A separate WSJ analysis using TechInsights estimates suggested the iPhone 18 Pro could cost Apple substantially more to build because of higher DRAM and NAND prices. That does not guarantee a specific retail price. It does show why Apple may be preparing buyers for higher prices before the next launch cycle.
Macs and iPads could also be affected because they use the same broad categories of memory and storage. Apple has already adjusted parts of its Mac lineup, but an iPhone price increase would make the memory crunch far more visible to mainstream buyers.
What this means for your next phone
Watch the specs, not just the sticker price.
For flagship buyers, the risk is straightforward: higher launch prices, fewer aggressive preorder deals, or more expensive storage upgrades.
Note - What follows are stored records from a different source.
Organism: Homo sapiens
Source: Human Phenotype Ontology gene annotations

Genes with this phenotype in their diseases (65):
- ODAD4 (outer dynein arm docking complex subunit 4): Primary ciliary dyskinesia (ORPHA:244, occasional)
- DNAL1 (dynein axonemal light chain 1): Primary ciliary dyskinesia (ORPHA:244, occasional)
- RSPH9 (radial spoke head component 9): Primary ciliary dyskinesia (ORPHA:244, occasional)
- STK36 (serine/threonine kinase 36): Primary ciliary dyskinesia (ORPHA:244, occasional)
- BRWD1 (bromodomain and WD repeat domain containing 1): Primary ciliary dyskinesia (ORPHA:244, occasional)
- IL12RB1 (interleukin 12 receptor subunit beta 1): Mendelian susceptibility to mycobacterial diseases due to complete IL12RB1 deficiency (OMIM:614891); Mendelian susceptibility to mycobacterial diseases due to complete IL12RB1 deficiency (ORPHA:319552, very frequent)
- CCDC39 (coiled-coil domain 39 molecular ruler complex subunit): Primary ciliary dyskinesia (ORPHA:244, occasional)
- DRC4 (dynein regulatory complex subunit 4): Primary ciliary dyskinesia (ORPHA:244, occasional)
- DNAH9 (dynein axonemal heavy chain 9): Primary ciliary dyskinesia (ORPHA:244, occasional)
- CYBB (cytochrome b-245 beta chain): X-linked Mendelian susceptibility to mycobacterial diseases due to CYBB deficiency (OMIM:300645)
- DNAH5 (dynein axonemal heavy chain 5): Primary ciliary dyskinesia (ORPHA:244, occasional)
- DCLRE1C (DNA cross-link repair 1C): T-B-NK+ severe combined immunodeficiency due to DCLRE1C deficiency (ORPHA:275, occasional)
- ZMYND10 (zinc finger MYND-type containing 10): Primary ciliary dyskinesia (ORPHA:244, occasional)
- RSPH4A (radial spoke head component 4A): Primary ciliary dyskinesia (ORPHA:244, occasional)
- DNAAF2 (dynein axonemal assembly factor 2): Primary ciliary dyskinesia (ORPHA:244, occasional)
- DNAJB13 (DnaJ heat shock protein family (Hsp40) member B13): Primary ciliary dyskinesia (ORPHA:244, occasional)
- IFNGR2 (interferon gamma receptor 2): immunodeficiency 28 (OMIM:614889)
- CLXN (calaxin): Primary ciliary dyskinesia (ORPHA:244, occasional)
- DNAAF5 (dynein axonemal assembly factor 5): Primary ciliary dyskinesia (ORPHA:244, occasional)
- DRC2 (dynein regulatory complex subunit 2): Primary ciliary dyskinesia (ORPHA:244, occasional)
- DAW1 (dynein assembly factor with WD repeats 1): Primary ciliary dyskinesia (ORPHA:244, occasional)
- CFAP298 (cilia and flagella associated protein 298): Primary ciliary dyskinesia (ORPHA:244, occasional)
- DRC1 (dynein regulatory complex subunit 1): Primary ciliary dyskinesia (ORPHA:244, occasional)
- SPEF2 (sperm flagellar and cilia associated 2): Primary ciliary dyskinesia (ORPHA:244, occasional)
- DNAAF6 (dynein axonemal assembly factor 6): Primary ciliary dyskinesia (ORPHA:244, occasional)
- CFAP300 (cilia and flagella associated protein 300): Primary ciliary dyskinesia (ORPHA:244, occasional)
- IKBKG (inhibitor of nuclear factor kappa B kinase regulatory subunit gamma): Hypohidrotic ectodermal dysplasia with immunodeficiency (ORPHA:98813, frequent)
- FOXJ1 (forkhead box J1): Primary ciliary dyskinesia (ORPHA:244, occasional)
- NME5 (NME/NM23 family member 5): Primary ciliary dyskinesia (ORPHA:244, occasional)
- DNAAF3 (dynein axonemal assembly factor 3): Primary ciliary dyskinesia (ORPHA:244, occasional)
- ODAD1 (outer dynein arm docking complex subunit 1): Primary ciliary dyskinesia (ORPHA:244, occasional)
- NME8 (NME/NM23 family member 8): Primary ciliary dyskinesia (ORPHA:244, occasional)
- RSPH1 (radial spoke head component 1): Primary ciliary dyskinesia (ORPHA:244, occasional)
- STAT1 (signal transducer and activator of transcription 1): immunodeficiency 31B (OMIM:613796)
- DNAI1 (dynein axonemal intermediate chain 1): Primary ciliary dyskinesia (ORPHA:244, occasional)
- ZAP70 (zeta chain of T cell receptor associated protein kinase 70): Combined immunodeficiency due to ZAP70 deficiency (ORPHA:911, occasional)
- CFAP221 (cilia and flagella associated protein 221): Primary ciliary dyskinesia (ORPHA:244, occasional)
- MCIDAS (multiciliate differentiation and DNA synthesis associated cell cycle protein): Primary ciliary dyskinesia (ORPHA:244, occasional)
- NFKBIA (NFKB inhibitor alpha): Hypohidrotic ectodermal dysplasia with immunodeficiency (ORPHA:98813, frequent)
- NEK10 (NIMA related kinase 10): Primary ciliary dyskinesia (ORPHA:244, occasional)
- ODAD2 (outer dynein arm docking complex subunit 2): Primary ciliary dyskinesia (ORPHA:244, occasional)
- DNAAF4 (dynein axonemal assembly factor 4): Primary ciliary dyskinesia (ORPHA:244, occasional)
- RPGR (retinitis pigmentosa GTPase regulator): Primary ciliary dyskinesia (ORPHA:244, occasional)
- CCNO (cyclin O): Primary ciliary dyskinesia (ORPHA:244, occasional)
- DNAAF1 (dynein axonemal assembly factor 1): Primary ciliary dyskinesia (ORPHA:244, occasional)
- OFD1 (OFD1 centriole and centriolar satellite protein): Primary ciliary dyskinesia (ORPHA:244, occasional)
- HYDIN (HYDIN axonemal central pair apparatus protein): Primary ciliary dyskinesia (ORPHA:244, occasional)
- DNAH11 (dynein axonemal heavy chain 11): Primary ciliary dyskinesia (ORPHA:244, occasional)
- LRRC56 (leucine rich repeat containing 56): Primary ciliary dyskinesia (ORPHA:244, occasional)
- RSPH3 (radial spoke head 3): Primary ciliary dyskinesia (ORPHA:244, occasional)
- CFAP74 (cilia and flagella associated protein 74): Primary ciliary dyskinesia (ORPHA:244, occasional)
- ODAD3 (outer dynein arm docking complex subunit 3): Primary ciliary dyskinesia (ORPHA:244, occasional)
- SPAG1 (sperm associated antigen 1): Primary ciliary dyskinesia (ORPHA:244, occasional)
- DNAH1 (dynein axonemal heavy chain 1): Primary ciliary dyskinesia (ORPHA:244, occasional)
- DNAAF11 (dynein axonemal assembly factor 11): Primary ciliary dyskinesia (ORPHA:244, occasional)
- ISG15 (ISG15 ubiquitin like modifier): Mendelian susceptibility to mycobacterial diseases due to complete ISG15 deficiency (OMIM:616126, 2/3)
- DNAI2 (dynein axonemal intermediate chain 2): Primary ciliary dyskinesia (ORPHA:244, occasional)
- DNAH7 (dynein axonemal heavy chain 7): Primary ciliary dyskinesia (ORPHA:244, occasional)
- IFNGR1 (interferon gamma receptor 1): autosomal dominant mendelian susceptibility to mycobacterial diseases due to partial IFNgammaR1 deficiency (OMIM:615978)
- TTC12 (tetratricopeptide repeat domain 12): Primary ciliary dyskinesia (ORPHA:244, occasional)
- DNAAF19 (dynein axonemal assembly factor 19): Primary ciliary dyskinesia (ORPHA:244, occasional)
- GAS2L2 (growth arrest specific 2 like 2): Primary ciliary dyskinesia (ORPHA:244, occasional)
- TYK2 (tyrosine kinase 2): immunodeficiency 35 (OMIM:611521)
- IRF1 (interferon regulatory factor 1): immunodeficiency 117 (OMIM:620668, 2/2)
- CCDC40 (coiled-coil domain 40 molecular ruler complex subunit): Primary ciliary dyskinesia (ORPHA:244, occasional)

Further genes annotated to more specific terms (1):
GATA2

Phenotype: Recurrent mycobacterial infections
Increased susceptibility to mycobacterial infections as manifested by recurrent episodes of mycobacterial infection.
Identifier: HP:0011274
Parent terms: is a Recurrent bacterial infections; is a Unusual mycobacterial infection
Child terms with annotated genes: Recurrent mycobacterium avium complex infections (3)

For midrange buyers, the trade-offs may be subtler. A phone might keep a familiar price while trimming RAM, lowering storage, skipping a higher storage tier, or reserving better specs for a more expensive model.
For budget Android buyers, the risk is sharper: fewer good sub-$200 options, fewer deep discounts, and more compromises in everyday performance.
Market researchers expect the squeeze to last beyond one launch cycle. A Tom's Hardware report on IDC's updated outlook said memory pressure could push phone makers toward higher prices, reduced specs, or both, especially in the midrange.
That makes RAM and storage the specs to scrutinize in 2026. The best-value phone may not be the one with the lowest price. It may be the one that still gives you enough memory and storage to last several years without forcing an upgrade sooner than planned.